UPDATE 4-H&M, others back new Bangladesh factory safety accord

Mon May 13, 2013 5:18pm EDT

* Other brands have until May 15 deadline to join accord
    * Death toll at 1,127 as recovery operation nears end
    * Deal to involve financial commitment to improve safety
    * Wal-Mart, Gap also involved in fire and building safety
talks

    By Veronica Ek and Clare Kane
    STOCKHOLM/MADRID, May 13 (Reuters) - The world's two biggest
fashion retailers, Inditex and H&M, along with
several other companies have backed an accord aimed at
preventing another disaster like last month's  Bangladesh
factory building collapse that killed more than 1,100 people.

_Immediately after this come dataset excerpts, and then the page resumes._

Proteasomal Pup-dependent pathway in Streptomyces jumonjinensis

Class: Protein degradation. Proteins placed by automatic annotation (unreviewed entries).

Other members. Genes: pafA (FF041_04965, A0A646KBG7), pup (FF041_05470, A0A646KBL5), prcA (FF041_05485, A0A646KBR0), prcB (FF041_05480, A0A646KC57)
Organism: Nocardia bhagyanarayanae. Proteins placed by automatic annotation (unreviewed entries).

Other members. Genes: prcB (FB390_3953, A0A543FEI2), pafA (FB390_3955, A0A543FEK3), pup (FB390_3952, A0A543FEU1), prcA (FB390_3954, A0A543FEU8)

Pathway: proteasomal Pup-dependent pathway (protein degradation) in Nocardia bhagyanarayanae.
Proteasomal Pup-dependent pathway in Gordonia humi

Class: Protein degradation. Proteins placed by automatic annotation (unreviewed entries).

Other members. Genes: pafA (BKA16_003127, A0A840EUH9), pup (BKA16_003130, A0A840F266), prcA (BKA16_003128, A0A840F3V1), prcB (BKA16_003129, A0A840FAP2)
A KEGG organism pathway
Organism: Haloimpatiens sporogenes (Prokaryotes > Bacteria > Clostridia > Haloimpatiens)
Only part of this genome's gene assignments is listed here.

## Reactions
  L-Asparagine => L-Asparaginyl-tRNA(Asn). ATP + L-Asparagine + tRNA(Asn) <=> AMP + Diphosphate + L-Asparaginyl-tRNA(Asn) (R03648, EC 6.1.1.22). Catalysed by asparaginyl-tRNA synthetase: asnS (ACER0A_013590).
  L-Glutamate => L-Glutamyl-tRNA(Glu). tRNA(Glu) + L-Glutamate + ATP <=> L-Glutamyl-tRNA(Glu) + Diphosphate + AMP (R05578, EC 6.1.1.17). Catalysed by glutamyl-tRNA synthetase: gltX (ACER0A_013750).

The pathway described above: Aminoacyl-tRNA biosynthesis - Haloimpatiens sporogenes
KEGG pathway hspg00970
Class: Genetic Information Processing > Translation
# Vitamin B6 metabolism - Mesoterricola silvestris
KEGG pathway msil00750
Organism: Mesoterricola silvestris (Prokaryotes > Bacteria > Acidobacteriota > Mesoterricola)
Only part of this genome's gene assignments is listed here.
Class: Metabolism > Metabolism of cofactors and vitamins

## Reactions
* 2-Oxo-3-hydroxy-4-phosphobutanoate <=> O-Phospho-4-hydroxy-L-threonine. O-Phospho-4-hydroxy-L-threonine + 2-Oxoglutarate <=> 2-Oxo-3-hydroxy-4-phosphobutanoate + L-Glutamate (R05085, EC 2.6.1.52). Catalysed by phosphoserine aminotransferase: serC (METEAL_12840).
* 3-Amino-2-oxopropyl phosphate => Pyridoxine phosphate. 3-Amino-2-oxopropyl phosphate + 1-Deoxy-D-xylulose 5-phosphate <=> Pyridoxine phosphate + Orthophosphate + 2 H2O (R05838, EC 2.6.99.2). Catalysed by pyridoxine 5-phosphate synthase: pdxJ (METEAL_16690).
* O-Phospho-4-hydroxy-L-threonine => 4-Hydroxy-L-threonine. O-Phospho-4-hydroxy-L-threonine + H2O <=> 4-Hydroxy-L-threonine + Orthophosphate (R05086, EC 4.2.3.1). Catalysed by threonine synthase: METEAL_34050, METEAL_41050.
* Pyridoxine <=> Pyridoxal. Pyridoxine + NADP+ <=> Pyridoxal + NADPH + H+ (R01708, EC 1.1.1.65). Catalysed by pyridoxine 4-dehydrogenase: METEAL_04080.
Organism: Mus musculus (translated from human by orthology)

Regulation collected from pathway and interaction resources:
- Signalling regulators without a cited paper, each activates [this gene product]: Cd40 [Wang]
- Ar (Androgen receptor) regulates transcription of [this gene product] [HTRIdb; PMID 20610535]
- Binding partners, no direction known: Arl14ep [HINT, HuRI, IntAct; PMID 33961781, 25416956, 31515488, 32296183]

Target: Setdb2
Identifier: B2RXP3
RNA processing > pre-mRNA splicing > U12-type-intron-specific minor spliceosome
Secale cereale, MapMan bin assignment (PLAZA 5.0)

Identifier: 16.2.4
Parent terms: is a RNA processing > pre-mRNA splicing
Child terms with annotated genes: RNA processing > pre-mRNA splicing > U12-type-intron-specific minor spliceosome > U11 small nuclear ribonucleoprotein particle (snRNP) (4); RNA processing > pre-mRNA splicing > U12-type-intron-specific minor spliceosome > U11/U12 small nuclear ribonucleoprotein particle (snRNP) (9); RNA processing > pre-mRNA splicing > U12-type-intron-specific minor spliceosome > splicing factor (RGH3) (1); RNA processing > pre-mRNA splicing > U12-type-intron-specific minor spliceosome > splicing factor (RBM48) (3)

RNA processing > pre-mRNA splicing > U12-type-intron-specific minor spliceosome > U11 small nuclear ribonucleoprotein particle (snRNP) (4):
- GWHGASIY014445
- GWHGASIY027177
- GWHGASIY008569
- GWHGASIY027186

RNA processing > pre-mRNA splicing > U12-type-intron-specific minor spliceosome > U11/U12 small nuclear ribonucleoprotein particle (snRNP) (9):
- GWHGASIY000974
- GWHGASIY001982
- GWHGASIY007582
- GWHGASIY011375
- GWHGASIY014639
- GWHGASIY027776
- GWHGASIY030894
- GWHGASIY030900
- GWHGASIY042181

RNA processing > pre-mRNA splicing > U12-type-intron-specific minor spliceosome > splicing factor (RGH3) (1):
- GWHGASIY028689

RNA processing > pre-mRNA splicing > U12-type-intron-specific minor spliceosome > splicing factor (RBM48) (3):
- GWHGASIY006768
- GWHGASIY023717
- GWHGASIY040662
EMBL GEMs Desulfuromonas soudanensis WTL: Sulfur metabolism
Organism: Desulfuromonas soudanensis WTL
3 reactions and 4 genes.
The model file names no subsystems; reactions are grouped by the subsystem or pathway that their identifiers have in BiGG, VMH, KEGG or MetaCyc.

1. Adenosine 5'-phosphosulfate reductase; (APSR), EC 1.8.4.10
   Adenosine 5'-phosphosulfate + Reduced thioredoxin → AMP + 2 H+ + Sulfite + Oxidized thioredoxin  (cytosol)
   Genes: WP_053551903.1

2. Sulfite reductase (ferredoxin dependent) (SULR3)
   8 H+ + Sulfite + 3 Ferredoxin (reduced form 4:2) → 3 H2O + Hydrogen sulfide + 3 Ferredoxin (oxidized form 4:2)  (cytosol)
   Genes: WP_053550364.1 or (WP_053549969.1 and WP_053550824.1)

3. Sulfite reductase (NADPH2) (SULRi), EC 1.8.1.2
   5 H+ + 3 NADPH + Sulfite → 3 H2O + Hydrogen sulfide + 3 NADP+  (cytosol)
   Genes: WP_053549969.1 and WP_053550824.1
spermidine biosynthesis I

Organism: Trifolium pratense
Source: RedcloverCyc enzyme list, placed on PMN pathways by enzyme name (computationally predicted pathway/genome database)

Reaction steps:
1. S-adenosyl-L-methionine + H+ => S-adenosyl 3-(methylsulfanyl)propylamine + CO2 (EC 4.1.1.50; SAMDECARB-RXN)
   enzyme: S-adenosylmethionine decarboxylase, encoded by TP57577_TGAC_V2_GENE3281, TP57577_TGAC_V2_GENE2654, TP57577_TGAC_V2_GENE2692, TP57577_TGAC_V2_GENE28127, TP57577_TGAC_V2_GENE39, TP57577_TGAC_V2_GENE24820
2. putrescine + S-adenosyl 3-(methylsulfanyl)propylamine => H+ + spermidine + S-methyl-5'-thioadenosine (EC 2.5.1.16; SPERMIDINESYN-RXN)
   enzyme: spermidine synthase, encoded by TP57577_TGAC_V2_GENE29249, TP57577_TGAC_V2_GENE37515, TP57577_TGAC_V2_GENE9478, TP57577_TGAC_V2_GENE33298, TP57577_TGAC_V2_GENE34959, TP57577_TGAC_V2_GENE13584

Genes (12): TP57577_TGAC_V2_GENE3281, TP57577_TGAC_V2_GENE2654, TP57577_TGAC_V2_GENE2692, TP57577_TGAC_V2_GENE28127, TP57577_TGAC_V2_GENE39, TP57577_TGAC_V2_GENE24820, TP57577_TGAC_V2_GENE29249, TP57577_TGAC_V2_GENE37515, TP57577_TGAC_V2_GENE9478, TP57577_TGAC_V2_GENE33298, TP57577_TGAC_V2_GENE34959, TP57577_TGAC_V2_GENE13584

Identifier: BSUBPOLYAMSYN-PWY
Synonyms: arginine degradation to spermidine; spermidine biosynthesis
Pathway class: Spermidine Biosynthesis
Part of: L-methionine salvage cycle I (bacteria and plants); superpathway of polyamine biosynthesis II; superpathway of polyamine biosynthesis
Linked pathways: putrescine -> putrescine biosynthesis I -> putrescine biosynthesis III; S-adenosyl-L-methionine -> S-adenosyl-L-methionine biosynthesis
Evidence in the reference record: experimental

Summary (from the reference record of this pathway):
General Information: The polyamines (the most common of which are putrescine, spermidine and spermine) are a group of positively charged organic polycations that are involved in many biological processes, including binding to nucleic acids, stabilizing membranes, and stimulating several enzymes. In plants, polyamines have been involved in senescence and morphogenesis [PMID 11537482]. Their specific molecular functions in vivo are however not yet fully understood. putrescine and spermidine are found in all life forms, and spermine is found mostly in eukaryotes. spermidine is formed by the addition of a propylamine moiety to putrescine, catalyzed by an aminopropyltransferase termed spermidine synthase. The propylamine group is transferred from S-adenosyl 3-(methylthio)propylamine, which is produced by the action of the pyruvoyl-containing enzyme adenosylmethionine decarboxylase. The other product of the aminopropyltransferase reaction is S-methyl-5'-thioadenosine (MTA), which is recycled back to L-methionine.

    The agreement on fire and building safety, which is being
led by the International Labour Organisation, trade unions and
other lobby groups, has been under negotiation since the Rana
Plaza building collapse on April 24. 
    Deadly incidents at factories, including a fire in November
that killed 112 people, has focused global attention on safety
standards in Bangladesh's booming garment industry, the world's
biggest exporter of clothing after China.
    As of Monday, Inditex, H&M, U.S. apparel maker PVH Corp
, Britain's Tesco and Primark, and COFRA
Holding AG's C&A announced their support. German retailer Tchibo
also agreed to the plan, according to IndustriALL Global Union,
which has been driving the negotiations to get brands to sign up
for the agreement.
    IndustriALL said it hoped for several more brands to join by
a May 15 deadline set after talks in Germany last month with
major brands and retailers. IndustriALL declined to comment
before Wednesday's deadline on a total financial commitment for
the project, but said "it is a substantial amount, enough to
make a difference."
    
    PVH SET TO COMMIT UP TO $2.5 MILLION
    Swedish fashion retailer H&M, which is a major purchaser of
garments from Bangladesh but did not use any of the suppliers
operating in the collapsed factory, said the five-year accord
would add to its already strict requirements for suppliers.

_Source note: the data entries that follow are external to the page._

allantoin degradation to ureidoglycolate II (ammonia producing)

Organism: Manihot esculenta
Source: CassavaCyc enzyme list, placed on PMN pathways by enzyme name (computationally predicted pathway/genome database)

Reaction steps:
1. (S)-(+)-allantoin [out] + H+ [out] => (S)-(+)-allantoin [in] + H+ [in] (TRANS-RXN0-444; location: inner membrane (sensu Gram-negative Bacteria))
   no enzyme is linked to this step in the database
2. (S)-(+)-allantoin + H2O => H+ + allantoate (EC 3.5.2.5; ALLANTOINASE-RXN)
   enzyme: allantoinase, encoded by Manes.16G026300
3. 2 H+ + allantoate + H2O => (S)-ureidoglycine + ammonium + CO2 (EC 3.5.3.9; ALLANTOATE-DEIMINASE-RXN)
   enzyme: allantoate amidohydrolase, encoded by Manes.16G050400
4. (S)-ureidoglycine + H2O => (S)-ureidoglycolate + ammonium (EC 3.5.3.26; URUR-RXN)
   enzyme: (S)-ureidoglycine aminohydrolase, encoded by Manes.01G089000

Genes (3): Manes.16G026300, Manes.16G050400, Manes.01G089000

Identifier: PWY-5698
Pathway class: Allantoin Degradation
Part of: allantoin degradation to glyoxylate II
Evidence in the reference record: experimental

Summary (from the reference record of this pathway):
Many organisms that degrade (S)-(+)-allantoin do so with the concomitant production of ammonia. There are two steps in which ammonia can form during allantoin degradation, and the first of them is the conversion of allantoate to (S)-ureidoglycolate by the enzyme allantoate amidohydrolase, which occurs via the intermediate a (-)-ureidoglycine. Other organisms can perform this conversion in a single step with production of urea (see allantoin degradation to ureidoglycolate I (urea producing)).
- 2-amino-2-deoxyisochorismic acid + FMN -> 2-Amino-3-[(1-carboxyethenyl)oxy]benzoate + H+ + FMNH2 in the cytosol. (2S)-2-amino-4-deoxychorismate:FMN oxidoreductase (EC 1.3.99.24), encoded by sgb:WQO_33810.
- Succinyl-CoA + CO2 + H+ + Reducedferredoxin <-> CoA + 2-Oxoglutarate + Oxidizedferredoxin in the cytosol. 2-oxoglutarate synthase (EC 1.2.7.3), encoded by cbol:CGC65_22830 or sted:SPTER_29290 or dai:Desaci_2297 or mhw:ACT01_12065 or mhw:ACT01_12070 or sbr:SY1_19380 or sted:SPTER_29270 or sbr:SY1_19360 or dat:HRM2_37580 or sted:SPTER_29260 or sbr:SY1_19390 or sted:SPTER_29280 or mhw:ACT01_12060 or sbr:SY1_19370.
- O2 + 2-Oxoglutarate + L-Methionine <-> CO2 + Succinate + L-Methionine S-oxide in the cytosol. rxn45777_c, no gene assigned.
- 3 Fumarate + ProtoporphyrinogenIX <-> 3 Succinate + Protoporphyrin in the cytosol. protoporphyrinogen oxidase (anaerobic) (EC 1.3.3.4), no gene assigned.
- 3 O2 + 6 H+ + ProtoporphyrinogenIX <-> 6 H2O + Protoporphyrin in the cytosol. Protoporphyrinogen oxidase (EC 1.3.3.4), no gene assigned.
- 2 H+ + 2 Reducedferredoxin <-> H2 + 2 Oxidizedferredoxin in the cytosol. (FeFe)-hydrogenase (EC 1.12.7.2, 1.12.99.-), encoded by nth:Nther_0884 or blag:BLTE_01200.
- 7 H+ + Selenite + 6 Reducedferredoxin <-> 3 H2O + Selenide + 6 Oxidizedferredoxin in the cytosol. Hydrogen-sulfide:ferredoxin oxidoreductase (EC 1.8.7.1), encoded by meg:DKB62_11565.
- 3 H2O + 3 NADPH + Selenide <-> 3 NADP + 10 H+ + Selenite in the cytosol. Hydrogen selenide:NADP+ oxidoreductase (EC 1.8.1.2), no gene assigned.
- 40 H2O + 40 ATP + N2 + 12 Reduced-ferredoxins <-> 40 ADP + 40 Phosphate + 2 NH3 + 26 H+ + 3 H2 + 12 Oxidized-ferredoxins in the cytosol. rxn41598_c (EC 1.18.6.2), no gene assigned.
- N-Acetylmuramoyl-Ala + H2O <-> N-Acetyl-D-muramoate + L-Alanine in the cytosol. N-Acetylmuramoyl-Ala amidohydrolase (EC 3.5.1.28), encoded by pjd:Pjdr2_4677 or roc:HF520_02550 or cbol:CGC65_22710 or mhw:ACT01_10725 or cohn:KCTCHS21_21370 or ibu:IB211_02876 or meg:DKB62_00245 or cth:Cthe_0605 or meg:DKB62_12230 or dpm:FNV33_04275 or afn:Acfer_1627 or ain:Acin_1950 or mhw:ACT01_05240 or ain:Acin_1320.
- 0.5 L-Alanine + 0.25 L-Arginine + 0.5 L-Asparagine + 0.5 L-Aspartate + 0.05 L-Cysteine + 0.25 L-Glutamine + 0.5 L-Glutamate + 0.5 Glycine + 0.05 L-Histidine + 0.5 L-Isoleucine + 0.5 L-Leucine + 0.5 L-Lysine + 0.25 L-Methionine + 0.5 L-Phenylalanine + 0.25 L-Proline + 0.5 L-Serine + 0.5 L-Threonine + 0.05 L-Tryptophan + 0.25 L-Tyrosine + 0.5 L-Valine + H2O + 20 ATP -> Protein biosynthesis + 20 ADP + 20 Phosphate in the cytosol. Protein biosynthesis, no gene assigned.
- 0.4 Protein biosynthesis + 0.15 RNA transcription + 0.05 DNA replication + 0.05 Lipid + 0.2 Cofactor Pool + 20 H2O + 20 ATP -> Biomass + 20 ADP + 20 Phosphate in the cytosol. Biomass Reaction, no gene assigned.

    "We hope for a broad coalition of signatures in order for
the agreement to work effectively on ground," H&M head of
sustainability Helena Helmersson said in a statement.
    H&M said the agreement would also need to align with an
action plan agreed by the Bangladesh government, industry
associations and trade unions to reach all 5,000 factories. It
declined to give details of any financial commitment.
    Zara owner Inditex, the world's largest clothing
retailer, said it also supported the agreement. "The accord has
not come out yet, but as you know we have played a very active
part in its development," a spokesman said.
    PVH, whose brands include Calvin Klein, said it would commit
up to $2.5 million to underwrite the program set to be financed
by the participating companies. PVH was the first company to
agree to a memorandum of understanding on Bangladeshi safety
issues last year, followed by Germany's Tchibo.
    Britain's Tesco said it would create a fund of 1 million
pounds ($1.53 million) to support improvements across the
industry in Bangladesh, among other efforts it will pursue.
    "Tesco did not use factories in the Rana Plaza building, but
we are all responsible for ensuring we prevent another tragedy,"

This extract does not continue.